Assignment ::
Set down word for word the lines that begin the entries and run through the line containing "rxn32343_c: Cysteine Synthase". Give nothing further.

Data for review ::
1496.5986.PATRIC.KEGGprot.bhi (csbl/cdifficile_diet_interactions): Cysteine and methionine metabolism
Organism: an organism or community that the file does not name
26 reactions and 42 genes.
The model file names no subsystems; reactions are grouped by the subsystem or pathway that their identifiers have in BiGG, VMH, KEGG or MetaCyc.

reaction | equation | compartment | EC | gene rule | PMID
rxn27109_c: Serine Acetyltransferase | L-Serine + Acetyl-CoA ⇌ O-Acetyl-L-serine + CoA | cytosol | 2.3.1.30 | cdf:CD630_15950 or bsym:CIT39_05030 | -
rxn32343_c: Cysteine Synthase | H2S + O-Acetyl-L-serine → Acetate + L-Cysteine | cytosol | 2.5.1.47, 2.5.1.65 | cdf:CD630_16650 or pfla:Pflav_073950 or cdf:CD630_15940 | -
rxn33352_c: L-Cysteine Hydrogen-Sulfide-Lyase (Deaminating; Pyruvate-Forming) | L-Cysteine + H2O → NH3 + Pyruvate + H+ + H2S | cytosol | 4.1.99.1, 4.4.1.1, 4.4.1.28 | cdf:CD630_27330 or cdf:CD630_26960 or cdc:CD196_2330 or cdc:CD196_1806 or mvu:Metvu_0638 or cdc:CD196_2817 or fpe:Ferpe_0257 or cdf:CD630_34410 | -
rxn01735_c: L-Cystine L-Cysteine-Lyase (Deaminating) | L-Cystine + H2O ⇌ Thiocysteine + NH3 + Pyruvate | cytosol | 4.4.1.1, 4.4.1.8 | cdf:CD630_27330 or cdf:CD630_26960 or cdc:CD196_2330 or cdc:CD196_1806 or cdc:CD196_2817 or fpe:Ferpe_0257 or cdf:CD630_34410 | -
rxn02229_c: 3-Mercaptopyruvate:cyanide sulfurtransferase | Sulfite + Mercaptopyruvate ⇌ Pyruvate + H2S2O3 | cytosol | 2.8.1.2 | cdf:CD630_15350 | -
rxn35281_c: O-Acetyl-L-Homoserine:Hydrogen Sulfide S-(3-Amino-3-Carboxypropyl)Transferase | H2S + O-Acetyl-L-homoserine → Acetate + Homocysteine | cytosol | 2.5.1.49, 4.2.99.10 | cdf:CD630_18250 | -
rxn33400_c: ADENOSYLHOMOCYSTEINASE-RXN | H2O + S-Adenosyl-homocysteine ⇌ Homocysteine + Adenosine | cytosol | 3.3.1.1 | prg:RB151_009590 | -
rxn35345_c: 5-Methyltetrahydrofolate:L-homocysteine S-methyltransferase | Homocysteine + 5-Methyltetrahydrofolate ⇌ L-Methionine + Tetrahydrofolate | cytosol | 2.1.1.13 | cdf:CD630_35960 or eel:EUBELI_01383 | -
rxn30731_c: L-Methionine methanethiol-lyase (deaminating) | H2O + L-Methionine → 2-Oxobutyrate + MTTL + NH3 | cytosol | 4.4.1.11 | cdf:CD630_35770 or cbi:CLJ_B0032 | -
rxn28979_c: Methionine Adenosyltransferase | H2O + ATP + L-Methionine → Phosphate + PPi + S-Adenosyl-L-methionine + H+ | cytosol | 2.5.1.6 | cdf:CD630_01300 | -
rxn35283_c: DNA (cytosine-5-)-methyltransferase | DNA cytosine + S-Adenosyl-L-methionine ⇌ S-Adenosyl-homocysteine + DNA 5-methylcytosine + H+ | cytosol | 2.1.1.37 | rhey:FEE42_12115 or kan:IMCC3317_00230 or dsw:QR90_05065 or cdf:CD630_09270 or rto:RTO_14860 or bgx:ESN35_06080 or cdf:CD630_31470 | -
rxn00143_c: S-Adenosyl-L-homocysteine homocysteinylribohydrolase | H2O + S-Adenosyl-homocysteine ⇌ S-Ribosylhomocysteine + Adenine | cytosol | 3.2.2.9 | cdf:CD630_26110 | -
rxn30734_c: 5'-methylthioadenosine nucleosidase | H2O + 5-Methylthioadenosine ⇌ 5-Methylthio-D-ribose + Adenine | cytosol | 3.2.2.16, 3.2.2.9 | cdf:CD630_26110 | -
rxn14169_c: S-(5-deoxy-D-ribos-5-yl)-L-homocysteine homocysteine-lyase[(4S)-4,5-dihydroxypentan-2,3-dione-forming] | S-Ribosylhomocysteine → N-(3-Oxododecanoyl)homoserine lactone + Homocysteine | cytosol | 4.4.1.21 | cdf:CD630_35980 | -
rxn32132_c: Adenosylmethionine Decarboxylase | S-Adenosyl-L-methionine + H+ → CO2 + S-Adenosylmethioninamine | cytosol | 4.1.1.50 | cdf:CD630_08890 | -
rxn28988_c: Putrescine Aminopropyltransferase | Putrescine + S-Adenosylmethioninamine ⇌ 5-Methylthioadenosine + Spermidine + H+ | cytosol | 2.5.1.16 | cdf:CD630_08900 | -
rxn34576_c: S-Adenosylmethioninamine:Spermidine 3-Aminopropyltransferase | Spermine + H+ + 5-Methylthioadenosine ⇌ Spermidine + S-Adenosylmethioninamine | cytosol | 2.5.1.16, 2.5.1.22 | cdf:CD630_08900 | -
rxn32249_c: 2-keto-4-methylthiobutyrate transamination | 4-methylthio 2-oxobutyrate + L-Glutamate ⇌ 2-Oxoglutarate + L-Methionine | cytosol | 2.6.1.5, 2.6.1.57 | mdv:C5Q96_00430 or cdf:CD630_23820 | -
rxn33740_c: L-Cysteate:2-oxoglutarate aminotransferase | L-Cysteate + 2-Oxoglutarate ⇌ 3-Sulfopyruvate + L-Glutamate | cytosol | 2.6.1.1 | pdc:CDIF630_03092 or cdf:CD630_13390 or phar:NCTC13077_00461 or cdf:CD630_01070 | -
rxn33295_c: 3-Sulfino-L-Alanine:2-Oxoglutarate Aminotransferase | 3-Sulfinoalanine + 2-Oxoglutarate ⇌ 3-Sulfinopyruvate + L-Glutamate | cytosol | 2.6.1.1 | pdc:CDIF630_03092 or cdf:CD630_13390 or phar:NCTC13077_00461 or cdf:CD630_01070 | -
rxn30634_c: Beta-cystathionase | (2R)-2-azaniumyl-4-{[(2R)-2-azaniumyl-2-carboxylatoethyl]sulfanyl}butanoate + H2O → Homocysteine + NH3 + Pyruvate | cytosol | 4.4.1.8 | cdf:CD630_27330 or cdf:CD630_26960 or cdc:CD196_2330 or cdc:CD196_1806 or cdc:CD196_2817 or fpe:Ferpe_0257 or cdf:CD630_34410 | -
rxn02228_c: 3-Mercaptolactate:NAD+ oxidoreductase | 3-Mercaptolactate + NAD ⇌ Mercaptopyruvate + NADH + H+ | cytosol | 1.1.1.27 | cdf:CD630_21640 | -
rxn00426_c: L-Serine hydro-lyase (deaminating) | L-Serine ⇌ Dehydroalanine + H2O | cytosol | 4.3.1.17 | cdf:CD630_32220 | -
rxn33981_c: Homoserine O-Succinyltransferase | Succinyl-CoA + L-Homoserine → O-Succinyl-L-homoserine + CoA | cytosol | 2.3.1.46 | cdf:CD630_18260 | -
rxn01303_c: Acetyl-CoA:L-homoserine O-acetyltransferase | Acetyl-CoA + L-Homoserine → O-Acetyl-L-homoserine + CoA | cytosol | 2.3.1.31 | cdf:CD630_18260 | -
rxn00624_c: 3-Sulfino-L-alanine 4-carboxy-lyase | 3-Sulfinoalanine + H+ ⇌ Sulfur dioxide + L-Alanine | cytosol | 4.1.1.12 | cdf:CD630_25150 | -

Written solution ::
1496.5986.PATRIC.KEGGprot.bhi (csbl/cdifficile_diet_interactions): Cysteine and methionine metabolism
Organism: an organism or community that the file does not name
26 reactions and 42 genes.
The model file names no subsystems; reactions are grouped by the subsystem or pathway that their identifiers have in BiGG, VMH, KEGG or MetaCyc.

reaction | equation | compartment | EC | gene rule | PMID
rxn27109_c: Serine Acetyltransferase | L-Serine + Acetyl-CoA ⇌ O-Acetyl-L-serine + CoA | cytosol | 2.3.1.30 | cdf:CD630_15950 or bsym:CIT39_05030 | -
rxn32343_c: Cysteine Synthase | H2S + O-Acetyl-L-serine → Acetate + L-Cysteine | cytosol | 2.5.1.47, 2.5.1.65 | cdf:CD630_16650 or pfla:Pflav_073950 or cdf:CD630_15940 | -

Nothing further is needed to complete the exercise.